こんな風に思っている人は、「とりあえず1次試験」というだけでなく、1次試験の合格発表があるまでは、2次試験の準備をしないという共通の特徴もあります。教採の1次試験は7月にあります。この合格発表が、大体8月上旬です。そして、2次試験が8月の下旬くらいにあります。

1次試験が終わってから2次試験までは、おおむね1ヶ月以上あります。でも、1次試験の合格発表があってから2次試験までは、10日から15日くらいしかないことがほとんどです。

「とりあえず」を連発する人は、1次試験合格を確認するまでは、2次試験の準備をしません。戦略的発想が皆無なのです。もし落ちていたら、2次試験の準備が無駄になるとか、1次試験の合格発表があるまでは勉強する気にならないとか、くだらない理由をこね回して、貴重な時間を無駄にするような人たちです。

2次試験は、模擬授業、場面指導、個人面接、実技試験などが課されます。
10日あまりの準備だけで合格するような試験ではありません。
でも、1次試験の終了どころか、1次試験の合格発表まで、2次試験の準備を怠る人が多いのです。

それを象徴する言葉が、「とりあえず」なのです。

戦略的思考もなく、合格戦術もなく、ただ、自分の不安をごまかすために、「とりあえず」を連発します。もっとも教師に向いていないタイプの人間です。

教師は、優先順位を付けて仕事をする必要があります。どんな仕事でも、優先順位を意識し、効果的にこなしていかなければいけません。

しかし、「とりあえず」の中には、優先順位を付けて戦略的に仕事をこなすという思考がありません。思考から逃避し、自分をごまかすための安易な発想が「とりあえず」です。

恋愛で喩えてみましょう。

Aさんも、Bさんも、Cさんも素敵だから、とりあえずAさんにアプローチしようとして、Aさんに対して、「とりあえず、あなたに愛を告白することにしました」なんて言うでしょうか?(笑)

「とりあえず」なんて言葉は、「とりあえず、生ビール!」くらいの文脈で使うものです。教採や恋愛に使うような言葉ではありません!!

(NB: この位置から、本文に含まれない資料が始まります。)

Gluconeogenesis in Aurantiacibacter gangjinensis JCM 15420

Genome GCF_001886695.1 (Alphaproteobacteria); 3 of 6 orthologous groups present.

- PpsA, Phosphoenolpyruvate synthase/pyruvate phosphate dikinase (COG0574; EC 2.7.9.1;EC 2.7.9.2): BMF35_RS09525 (WP_047005734.1, 888 aa)
- PckA, Phosphoenolpyruvate carboxykinase, ATP-dependent (COG1866; EC 4.1.1.49): BMF35_RS11875 (WP_047006107.1, 535 aa)
- SuhB, Archaeal fructose-1,6-bisphosphatase (COG0483; EC 3.1.3.11): BMF35_RS03755 (WP_047006972.1, 260 aa), BMF35_RS03995 (WP_047007007.1, 259 aa), BMF35_RS08870 (WP_047005631.1, 272 aa), BMF35_RS10460 (WP_047005889.1, 266 aa)
Not found in this genome: PckG (COG1274), Fbp (COG0158), FbpC (COG3855)
Gluconeogenesis in Niallia circulans FDAARGOS 783

Genome GCF_013267435.1 (Bacilli); 3 of 6 orthologous groups present.

- PpsA, Phosphoenolpyruvate synthase/pyruvate phosphate dikinase (COG0574; EC 2.7.9.1;EC 2.7.9.2): FOC77_RS03275 (WP_061801242.1, 869 aa)
- FbpC, Fructose-1,6-bisphosphatase (COG3855; EC 3.1.3.11): FOC77_RS17820 (WP_061800753.1, 643 aa)
- SuhB, Archaeal fructose-1,6-bisphosphatase (COG0483; EC 3.1.3.11): FOC77_RS09970 (WP_047943004.1, 266 aa)
Not found in this genome: PckA (COG1866), PckG (COG1274), Fbp (COG0158)
Gluconeogenesis in Marinithermus hydrothermalis DSM 14884

Genome GCF_000195335.1 (Deinococcota); 3 of 6 orthologous groups present.

- PpsA, Phosphoenolpyruvate synthase/pyruvate phosphate dikinase (COG0574; EC 2.7.9.1;EC 2.7.9.2): MARKY_RS06985 (WP_013704172.1, 868 aa)
  pyruvate + phosphate + ATP = phosphoenolpyruvate + AMP + diphosphate + H(+); pyruvate + ATP + H2O = phosphoenolpyruvate + AMP + phosphate + 2 H(+)
- PckA, Phosphoenolpyruvate carboxykinase, ATP-dependent (COG1866; EC 4.1.1.49): MARKY_RS09830 (WP_013704733.1, 526 aa)
  oxaloacetate + ATP = phosphoenolpyruvate + ADP + CO2
- SuhB, Archaeal fructose-1,6-bisphosphatase (COG0483; EC 3.1.3.11): MARKY_RS05195 (WP_041657836.1, 258 aa)
  beta-D-fructose 1,6-bisphosphate + H2O = beta-D-fructose 6-phosphate + phosphate
Not found in this genome: PckG (COG1274), Fbp (COG0158), FbpC (COG3855)
# Chlorocyclohexane and chlorobenzene degradation - Panacibacter ginsenosidivorans
KEGG pathway pgin00361
Organism: Panacibacter ginsenosidivorans (Prokaryotes > Bacteria > Bacteroidota > Panacibacter)
Class: Metabolism > Xenobiotics biodegradation and metabolism

Reactions
* 2,5-Dichloro-carboxymethylenebut-2-en-4-olide => 2,5-Dichloro-4-oxohex-2-enedioate. 2,5-Dichloro-carboxymethylenebut-2-en-4-olide + H2O <=> 2,5-Dichloro-4-oxohex-2-enedioate (R06835, EC 3.1.1.45). Catalysed by carboxymethylenebutenolidase: FRZ67_14110.
* Chloroacetic acid => Glycolate. Chloroacetic acid + H2O <=> Glycolate + Hydrochloric acid (R05287, EC 3.8.1.2). Catalysed by 2-haloacid dehalogenase: FRZ67_10000.
* cis-2-Chloro-4-carboxymethylenebut-2-en-1,4-olide => 2-Chloromaleylacetate. cis-2-Chloro-4-carboxymethylenebut-2-en-1,4-olide + H2O <=> 2-Chloromaleylacetate (R05511, EC 3.1.1.45). Catalysed by carboxymethylenebutenolidase: FRZ67_14110.
* trans-4-Carboxymethylenebut-2-en-4-olide => 2-Maleylacetate. trans-4-Carboxymethylenebut-2-en-4-olide + H2O <=> 2-Maleylacetate (R06838, EC 3.1.1.45). Catalysed by carboxymethylenebutenolidase: FRZ67_14110.
* cis-4-Carboxymethylenebut-2-en-4-olide => 2-Maleylacetate. cis-4-Carboxymethylenebut-2-en-4-olide + H2O <=> 2-Maleylacetate (R03893, EC 3.1.1.45). Catalysed by carboxymethylenebutenolidase: FRZ67_14110.
* Protoanemonin => cis-Acetylacrylate. Protoanemonin + H2O <=> cis-Acetylacrylate (R05510, EC 3.1.1.45). Catalysed by carboxymethylenebutenolidase: FRZ67_14110.
* 2,3,5-Trichlorodienelactone => 2,3,5-Trichloromaleylacetate. 2,3,5-Trichlorodienelactone + H2O <=> 2,3,5-Trichloromaleylacetate (R09136, EC 3.1.1.45). Catalysed by carboxymethylenebutenolidase: FRZ67_14110.
One subsystem of AGORA2 Staphylococcus saprophyticus subsp saprophyticus KACC 16562, a genome-scale metabolic model of Staphylococcus saprophyticus subsp saprophyticus KACC 16562, version 2.01: 7 reactions and 4 genes.

reaction | equation | compartment | EC | gene rule | PMID
5-aminosalicylic acid acetylation | 5-Aminosalicylic Acid (Mesalamine) + Acetyl-CoA => N-Acetyl-5-Aminosalicylic Acid + CoA | cytosol | - | 1131257.3.2398_48.peg | -
Glycerone Phosphate Phosphohydrolase (Fostamatinib) | O2 [extracellular space] + R788 (Fostamatinib) [extracellular space] => CO2 [extracellular space] + H+ [cytosol] + phosphate [cytosol] + R406 [extracellular space] | several | - | 1131257.3.608.peg | -
Chloramphenicol Microbiota nitroreduction | Chloramphenicol + H+ + NADPH <=> H2O + NADP+ + Nitrosochloramphenicol | cytosol | - | 1131257.3.397.peg | -
Clonazepam Microbiota nitroreduction | Clonazepam + 3 H+ + 3 NADPH <=> 7-Aminoclonazepam + 2 H2O + 3 NADP+ | cytosol | - | 1131257.3.397.peg | -
Cytidine Deaminase (Gemcitabine) | Gemcitabine + H2O + H+ => 2,2-Difluorodeoxyuridine + Ammonium | cytosol | - | 1131257.3.1294.peg | -
5-aminosalicylic acid acetylation | Acetyl-CoA + Isoniazid <=> N-Acetylisoniazid + CoA | cytosol | - | 1131257.3.2398_48.peg | -
Nitrazepam Microbiota nitroreduction | 3 H+ + 3 NADPH + Nitrazepam, Benzalin, Neozepam <=> 7-Amino Nitrozepam + 2 H2O + 3 NADP+ | cytosol | - | 1131257.3.397.peg | -

Subsystem: Drug metabolism
Metabolic network seed_Seed242231_4 of Neisseria gonorrhoeae (strain ATCC 700825 / FA 1090): one group of reactions.

- glycolaldehyde:NAD+ oxidoreductase (rxn00979): NADH + 2 H(+) + glycolate <=> NAD(+) + glycolaldehyde + H2O [cytoplasm]
- pyruvate:thiamin diphosphate acetaldehydetransferase (decarboxylating) (rxn00011): H(+) + pyruvate + thiamine diphosphate => CO2 + 2-(1-hydroxyethyl)thiamine diphosphate [cytoplasm]. Genes: peg.289 or (peg.1297 and peg.1298)
- Succinate-semialdehyde:NAD+ oxidoreductase (rxn00508): NADH + 2 H(+) + succinate <=> NAD(+) + succinate semialdehyde + H2O [cytoplasm]. Genes: peg.609
- Succinate-semialdehyde:NADP+ oxidoreductase (rxn00509): NADP(+) + succinate semialdehyde + H2O <=> NADPH + 2 H(+) + succinate [cytoplasm]. Genes: peg.1242 or peg.609
- R00621 (rxn00441): 2-oxoglutarate + 5 H(+) + thiamine diphosphate => CO2 + 3-carboxy-1-hydroxypropylthiamine diphosphate [cytoplasm]. Genes: peg.358
- R07604 (rxn07435): (R)-lipoamide + 2-Methyl-1-hydroxybutyl-ThPP <=> thiamine diphosphate + [Dihydrolipoyllysine-residue (2-methylpropanoyl)transferase] S-(2-methylbutanoyl)dihydrolipoyllysine [cytoplasm]
- L-glutamate-semialdehyde: NADP+ oxidoreductase(L-glutamyl-tRNA(Glu)-forming) (rxn06591): NADP(+) + (S)-4-amino-5-oxopentanoate + a tRNAglu <=> NADPH + L-Glutamyl-tRNA-Glu [cytoplasm]. Genes: peg.61
- R07603 (rxn07434): (S)-3-methyl-2-oxopentanoate + 4 H(+) + thiamine diphosphate => CO2 + 2-Methyl-1-hydroxybutyl-ThPP [cytoplasm]
- R03270 (rxn02342): (R)-lipoamide + 2-(1-hydroxyethyl)thiamine diphosphate <=> thiamine diphosphate + (R)-S(6)-acetyldihydrolipoamide [cytoplasm]. Genes: peg.289
- R03316 (rxn02376): (R)-lipoamide + 3-carboxy-1-hydroxypropylthiamine diphosphate <=> S-succinyl-dihydrolipoamide + 4 H(+) + thiamine diphosphate [cytoplasm]. Genes: peg.358
- (S)-2-Amino-6-oxohexanoate hydro-lyase (spontaneous) (rxn01664): (S)-2-amino-6-oxohexanoate => H(+) + L-1-piperideine-6-carboxylate + H2O [cytoplasm]
- 4-methyl-2-oxopentanoate:NAD+ oxidoreductase (CoA-mehtylpropanoylating) (rxn01207): 3-methylbutanoyl-CoA + NADH + CO2 <=> CoA + NAD(+) + 4-methyl-2-oxopentanoate [cytoplasm]
- D-glyceraldehyde-3-phosphate:NAD+ oxidoreductase (phosphorylating) (rxn00781): (2R)-3-phospho-glyceroyl phosphate + NADH + H(+) <=> NAD(+) + D-glyceraldehyde 3-phosphate + phosphate [cytoplasm]. Genes: peg.1747
- D-glyceraldehyde-3-phosphate:NADP+ oxidoreductase (phosphorylating) (rxn00782): (2R)-3-phospho-glyceroyl phosphate + NADPH + H(+) => NADP(+) + D-glyceraldehyde 3-phosphate + phosphate [cytoplasm]. Genes: peg.1323
- N-acetyl-L-glutamate-5-semialdehyde:NADP+ 5-oxidoreductase (phosphrylating) (rxn02465): NADPH + N-acetyl-L-glutamyl 5-phosphate + H(+) => N-acetyl-L-glutamate 5-semialdehyde + NADP(+) + phosphate [cytoplasm]. Genes: peg.908
- L-Aspartate-4-semialdehyde:NADP+ oxidoreductase (phosphorylating) (rxn01643): 4-phospho-L-aspartate + NADPH + H(+) => NADP(+) + L-aspartate 4-semialdehyde + phosphate [cytoplasm]. Genes: peg.1868
- D-erythrose 4-phosphate:NAD+ oxidoreductase (rxn01331): NADH + 4-phospho-D-erythronate + 2 H(+) <=> NAD(+) + D-erythrose 4-phosphate + H2O [cytoplasm]. Genes: peg.1747
- L-glutamate-5-semialdehyde:NADP+ 5-oxidoreductase (phosphorylating) (rxn02373): L-glutamyl 5-phosphate + NADPH + H(+) => L-glutamate 5-semialdehyde + NADP(+) + phosphate [cytoplasm]. Genes: peg.181

Group: Oxidoreductases: acting on the aldehyde or oxo group of donors (EC 1.2)
Cell wall organisation > sporopollenin > exine wall formation > exine patterning factor (NEF1)
Digitaria exilis, MapMan bin assignment (PLAZA 5.0)

Identifier: 21.8.3.2
Parent terms: is a Cell wall organisation > sporopollenin > exine wall formation

Genes assigned to this bin (2):
- Dexi8A01G0011180
- Dexi8B01G0010110
# Protein translocation > mitochondrion > inner mitochondrion membrane Tat translocation system > dual-targeted component TatA

Organism: Manihot esculenta
Source: MapMan bin assignment (MapMan store resource 540)

Genes assigned to this bin (2):
- LOC110620241 (sec-independent protein translocase protein TATA, chloroplastic)
- LOC110621990 (sec-independent protein translocase protein TATA, chloroplastic)

Identifier: 23.2.6.1
Parent terms: is a Protein translocation > mitochondrion > inner mitochondrion membrane Tat translocation system
# Amino acid metabolism > biosynthesis > aspartate family > aspartate-derived amino acids > threonine > threonine synthase

Organism: Magnolia biondii
Source: MapMan bin assignment (PLAZA 5.0)

Genes assigned to this bin (1):
- MBI18_g29373_MAGBIO

Identifier: 4.1.2.2.7.1
Parent terms: is a Amino acid metabolism > biosynthesis > aspartate family > aspartate-derived amino acids > threonine
EMBL GEMs Mycobacterium bacteremicum DSM 45578: Amino acids and related molecules
Organism: Mycobacterium bacteremicum DSM 45578
3 reactions and 2 genes.
The model file names no subsystems; reactions are grouped by the subsystem or pathway that their identifiers have in BiGG, VMH, KEGG or MetaCyc.

- L-Cysteine + H2O -> H+ + Hydrogen sulfide + Ammonium + Pyruvate in the cytosol. Tryptophanase  L cysteine (EC 4.4.1.1, 4.4.1.28, 4.4.1.8), encoded by WP_083056696.1.
- 2-Oxoglutarate + L Ornithine -> L-Glutamate + L-Glutamate 5-semialdehyde in the cytosol. Ornithine transaminase (EC 2.6.1.13), encoded by WP_083055528.1.
- N2-Acetyl-L-ornithine + L-Glutamate <-> N-Acetyl-L-glutamate + L Ornithine in the cytosol. Ornithine transacetylase (EC 2.3.1.35), no gene assigned.
Gut microbiome atlas model msp_0820: Primary bile acid biosynthesis
Organism: unclassified Lachnoclostridium (metagenomic species pangenome msp_0820)
4 reactions.
The model file names no subsystems; reactions are grouped by the subsystem or pathway that their identifiers have in BiGG, VMH, KEGG or MetaCyc.

reaction | equation | compartment | EC | gene rule | PMID
rxn02015: Taurocholate amidohydrolase | H2O + Taurocholate <-> Taurine + Cholate | cytosol | 3.5.1.24 | - | -
rxn02796: chenodeoxycholoyltaurine amidohydrolase | H2O + Taurochenodeoxycholate <-> Taurine + Chenodiol | cytosol | 3.5.1.24, 3.5.1.74 | - | -
rxn02795: Glycochenodeoxycholate amidohydrolase | H2O + Glycochenodeoxycholate <-> Glycine + Chenodiol | cytosol | 3.5.1.24 | - | -
rxn04068: Glycocholate amidohydrolase | H2O + Glycocholate <-> Glycine + Cholate | cytosol | 3.5.1.24 | - | -
# alpha-Linolenic acid metabolism - Corynebacterium appendicis
KEGG pathway capp00592
Organism: Corynebacterium appendicis (Prokaryotes > Bacteria > Actinomycetota > Corynebacterium)
Class: Metabolism > Lipid metabolism

Reactions
* OPC8-CoA => trans-2-Enoyl-OPC8-CoA. OPC8-CoA + FAD <=> trans-2-Enoyl-OPC8-CoA + FADH2 (R07888, EC 1.3.3.6). Catalysed by acyl-CoA oxidase: CAPP_08125.
* OPC6-CoA => trans-2-Enoyl-OPC6-CoA. OPC6-CoA + FAD <=> trans-2-Enoyl-OPC6-CoA + FADH2 (R07892, EC 1.3.3.6). Catalysed by acyl-CoA oxidase: CAPP_08125.
* OPC4-CoA => trans-2-Enoyl-OPC4-CoA. OPC4-CoA + FAD <=> trans-2-Enoyl-OPC4-CoA + FADH2 (R07896, EC 1.3.3.6). Catalysed by acyl-CoA oxidase: CAPP_08125.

と、ここまで書いてきたのですが、私も元来は国語教師ですので、もうちょっと詳しいことを書いておきましょう。以下の文章を引用しますね。

<引用開始>

辞書的に言うと、
1.【いろいろな選択肢の中から第一に。さしあたって。まずはじめに。】または
2.【すぐに。直ちに。】という意味合いがある。

「とりあえず、これからやろう。」という書き方であれば、本来の意味であれば『他にやる事はたくさんあるけれど、最優先事項としてこれをやろう。』という事であり、今できる最大限のことを言う。

しかしながら近年では違った使われ方をされる機会が増えている。
「今できる最大限」という意味合いではなく、『応急処置で。労力を用いずに。片手間に。』といった後ろ向き、否定的な捉え方をされる事が多い。

例えば何か仕事を頼んだ相手から「とりあえず○○しておきました。」といわれた時にどのように感じるだろうか。おそらくはその仕事振りに関して万全を期待する事はないだろう。

この意味合いの場合、上記の「とりあえず、これからやろう」という例文も、その裏に『簡単そうだから。適当に。それなりに。』といった類の後ろ向きな思考が見え隠れしてくるのである。

<引用終了>

元記事はこちら。

引用した記事に書かれていることが正しいということは、例えば、手紙の末尾に「とりあえず御礼まで。」などと書くことで理解できるでしょう。「とりあえず御礼まで。」とは、「まずは最優先で御礼を申し上げたいので、急いで筆を取らせていただきました。」という意味です。決して「他にすることがないし、どうでもよかったのだけど、まあ御礼でもするかなと思って手紙を書きました」ではありませんよね。

ですから、「とりあえず一次試験」と言っている人が、もし、「とりあえず」の本来的な意味で使っていらっしゃるのであれば、それは素敵なことです。

でも、現代的な用法で「とりあえず」を使っている人は、今日のこのブログのタイトル通り、「『とりあえず』なんて言うから、ダメなんだよね。」と言わせてもらいます!!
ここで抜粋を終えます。